What is the purpose of a tie breaker in switchgear?

The tie breaker serves as the interconnection point between two bus sections. It stays open during normal operation to keep sources independent, and closes automatically or manually when one source fails. This allows the remaining source to energize both buses without interrupting power to critical loads.

What are MCC and MCB?

An MCC (Motor Control Center) is a switchgear assembly used to control and protect motor loads from a centralized panel. An MCB (Miniature Circuit Breaker) is a small overcurrent protection device used in lower-current branch circuits. Both are commonly fed downstream of Main-Tie-Main switchgear but are distinct from the MTM lineup itself.

What is the difference between Main-Tie-Main and Main-Main configuration?

In MTM, the tie breaker is normally open and each source independently serves its bus under normal conditions. In Main-Main, the tie is normally closed and the two buses are permanently connected, meaning one source carries the full load while the other acts as standby, functioning more like a hot-standby arrangement.

How are transformers sized in a Main-Tie-Main system?

Each transformer must be rated to carry 100% of the total combined load.
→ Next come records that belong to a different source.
Candidate Homo sapiens genes, from OCR of the figure and alias matching: LAP, CRNDE, CTNNB1, CASC11, HNRNPK, SNHG16, UCA1, MMP7, CCND1

Caption: Proliferation-associated lncRNAs act on at specific functional sites of the Wnt signaling pathway
Paper: Long non-coding RNAs: crucial regulators of gastrointestinal cancer cell proliferation. Jiaxin Chen, et al. Cell Death Discov. 2018;4:50. PMC5919979, F4
Pathway figure: Proliferation-associated lncRNAs act on at specific functional sites of the Wnt signaling pathway
Pathway figure: Bio-synthetic pathway of indole alkaloids
Paper: Recent evolution on synthesis strategies and anti-leishmanial activity of β-carboline derivatives – An update. Karan Kumar Banoth, et al. Heliyon. 2020 Sep;6(9):e04916. PMC7501441, Scheme 2
Ding, H.T.; Liu, D.F.; Li, Z.L.; Du, Y.Q.; Xu, X.H.; Zhao, Y.H. Characterization of a thermally stable and organic solvent-adaptative NAD+-dependent formate dehydrogenase from Bacillus sp. F1 (2011), J. Appl. Microbiol., 111, 1075-1085.
Organisms: Bacillus sp. (in: Bacteria), Bacillus sp. (in: Bacteria) F1
Protein: D6CJK0 [Bacillus sp. (in: Bacteria), Bacillus sp. (in: Bacteria) F1]
Natural substrates and products: formate + NAD+ -> CO2 + NADH + H+ (the enzyme shows strict substrate specificity for formate) [Bacillus sp. (in: Bacteria), Bacillus sp. (in: Bacteria) F1]; formate + NADP+ -> CO2 + NADPH [Bacillus sp. (in: Bacteria), Bacillus sp. (in: Bacteria) F1]; the enzyme shows no activity when methanol, ethanol, formaldehyde, sodium acetate, sodium malate, sodium oxalate, sodium lactate, sodium succinate, sodium citrate and sodium nitrate are used as the sole substrate [Bacillus sp. (in: Bacteria), Bacillus sp. (in: Bacteria) F1]
Cofactors: NAD+ (preferred cofactor) [Bacillus sp. (in: Bacteria)]; NADP+ [Bacillus sp. (in: Bacteria)]
Metals and ions: Ca2+ (the enzyme activity is increased 13.8% over the control by 1 mM Ca2+) [Bacillus sp. (in: Bacteria)]; Co2+ (the enzyme activity is increased 9.8% over the control by 1 mM Co2+) [Bacillus sp. (in: Bacteria)]; Fe2+ (the enzyme activity is increased 49.4% over the control by 1 mM Fe2+) [Bacillus sp. (in: Bacteria)]; K+ (the enzyme activity is increased 6.7% over the control by 1 mM K+) [Bacillus sp. (in: Bacteria)]; Li+ (the enzyme activity is increased 13.8% over the control by 1 mM Li+) [Bacillus sp. (in: Bacteria)]; Mg2+ (the enzyme activity is increased 7.6% over the control by 1 mM Mg2+) [Bacillus sp. (in: Bacteria)]; Mn2+ (the enzyme activity is increased 29.8% over the control by 1 mM Mn2+) [Bacillus sp. (in: Bacteria)]
Activators (+): EDTA (the enzyme activity is increased 12% over the control by 1 mM EDTA) [Bacillus sp. (in: Bacteria)]
Inhibitors (-): Cd2+ (complete inhibition at 1 mM) [Bacillus sp. (in: Bacteria)]; Cu2+ (94.2% inhibition at 1 mM) [Bacillus sp. (in: Bacteria)]; Fe3+ (83.5% inhibition at 1 mM) [Bacillus sp. (in: Bacteria)]; no notable effect on the enzyme activity is observed when adding NH4+ or HPO2- [Bacillus sp. (in: Bacteria)]; Ni2+ (12.4% inhibition at 1 mM) [Bacillus sp. (in: Bacteria)]; Zn2+ (55.5% inhibition at 1 mM) [Bacillus sp. (in: Bacteria)]
KM: 0.091 mM for NAD+ (in 100 mM Tris-HCl (pH 7.0), at 30°C) [Bacillus sp. (in: Bacteria)]; 3.5 mM for NADP+ (in 100 mM Tris-HCl (pH 7.0), at 30°C) [Bacillus sp. (in: Bacteria)]; 19.6 mM for formate (with NAD+ as cosubstrate, in 100 mM Tris-HCl (pH 7.0), at 30°C) [Bacillus sp. (in: Bacteria)]; 39.1 mM for formate (with NADP+ as cosubstrate, in 100 mM Tris-HCl (pH 7.0), at 30°C) [Bacillus sp. (in: Bacteria)]
kcat: 1.07 s-1 for NADP+ (in 100 mM Tris-HCl (pH 7.0), at 30°C) [Bacillus sp. (in: Bacteria)]; 6.67 s-1 for NAD+ (in 100 mM Tris-HCl (pH 7.0), at 30°C) [Bacillus sp. (in: Bacteria)]
kcat/KM: 0.306 mM-1 s-1 for NADP+ (in 100 mM Tris-HCl (pH 7.0), at 30°C) [Bacillus sp. (in: Bacteria)]; 73.3 mM-1 s-1 for NAD+ (in 100 mM Tris-HCl (pH 7.0), at 30°C) [Bacillus sp. (in: Bacteria)]
Specific activity: 6.03 µmol/min/mg (purified enzyme, in 100 mM Tris-HCl (pH 7.0), at 30°C) [Bacillus sp. (in: Bacteria)]
Subunits: homodimer (2 * 45000, SDS-PAGE) [Bacillus sp. (in: Bacteria)]; homodimer (2 * 44000, calculated from amino acid sequence) [Bacillus sp. (in: Bacteria)]
Molecular weight: 44000 Da (2 * 44000, calculated from amino acid sequence) [Bacillus sp. (in: Bacteria)]; 45000 Da (2 * 45000, SDS-PAGE) [Bacillus sp. (in: Bacteria)]
pH optimum: 6 [Bacillus sp. (in: Bacteria)]
pH range: 5.5-9.5 (the specific activity at pH ranging from 5.5 to 9.5 is always more than 77% of the maximum activity) [Bacillus sp. (in: Bacteria)]
Temperature optimum: 50 °C [Bacillus sp. (in: Bacteria)]
Temperature range: 25-60 °C (enzyme activity increases linearly from 25 to 50°C and reaches the highest at 50°C. The enzyme activity at temperatures ranging from 35 to 60°C is always more than 60% of the maximum activity) [Bacillus sp. (in: Bacteria)]
pI: 6.9 (calculated from amino acid sequence) [Bacillus sp. (in: Bacteria)]
pH stability: 4.5-10.5 (the enzyme retains more than 80% of the activities after incubating in buffers with different pH ranging from 4.5 to 10.5 for 1 h) [Bacillus sp. (in: Bacteria)]
Thermal stability: 50-60 °C (the enzyme is stable at temperatures below 55°C for 30 min and retains 71% of the initial activity after incubation at 60°C for 30 min. The half-life at 60°C is 52.9 min) [Bacillus sp. (in: Bacteria)]
Organic solvents: 3-methyl-1-butanol (the enzyme retains 87% of the initial activity after incubating in 60% (v/v) 3-methyl-1-butanol for 1 h) [Bacillus sp. (in: Bacteria)]; Acetone (the enzyme retains nearly 100% of the initial activity after incubating with up to 60% (v/v) acetone) [Bacillus sp. (in: Bacteria)]; dimethyl sulfoxide (the enzyme retains nearly 100% of the initial activity after incubating with up to 20% (v/v) dimethyl sulfoxide) [Bacillus sp. (in: Bacteria)]; Ethanol (the enzyme retains nearly 100% of the initial activity after incubating with up to 20% (v/v) ethanol) [Bacillus sp. (in: Bacteria)]; isopropanol (the enzyme retains nearly 100% of the initial activity after incubating with up to 60% (v/v) isopropanol) [Bacillus sp. (in: Bacteria)]; Methanol (the enzyme retains nearly 100% of the initial activity after incubating with up to 10% (v/v) methanol) [Bacillus sp. (in: Bacteria)]; n-hexane (the enzyme retains nearly 100% of the initial activity after incubating with up to 20% (v/v) n-hexane) [Bacillus sp. (in: Bacteria)]
Cloning: expressed in Escherichia coli BL21(DE3) cells [Bacillus sp. (in: Bacteria)]
Purification: Ni-NTA resin column chromatography [Bacillus sp. (in: Bacteria)]
Names used: FDH [Bacillus sp. (in: Bacteria)]; NAD+-dependent formate dehydrogenase [Bacillus sp. (in: Bacteria)]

When one source fails and the tie closes, the remaining transformer must supply both bus sections simultaneously without overloading.

When should a Main-Tie-Main configuration be used over a simpler single-source topology?

MTM makes sense when downtime costs exceed $100,000 per incident or when life-safety systems require continuous power — data centers, hospitals, and continuous manufacturing operations are the most common candidates. The configuration requires redundant sources, larger transformers, and more complex switchgear, so the budget must support that premium.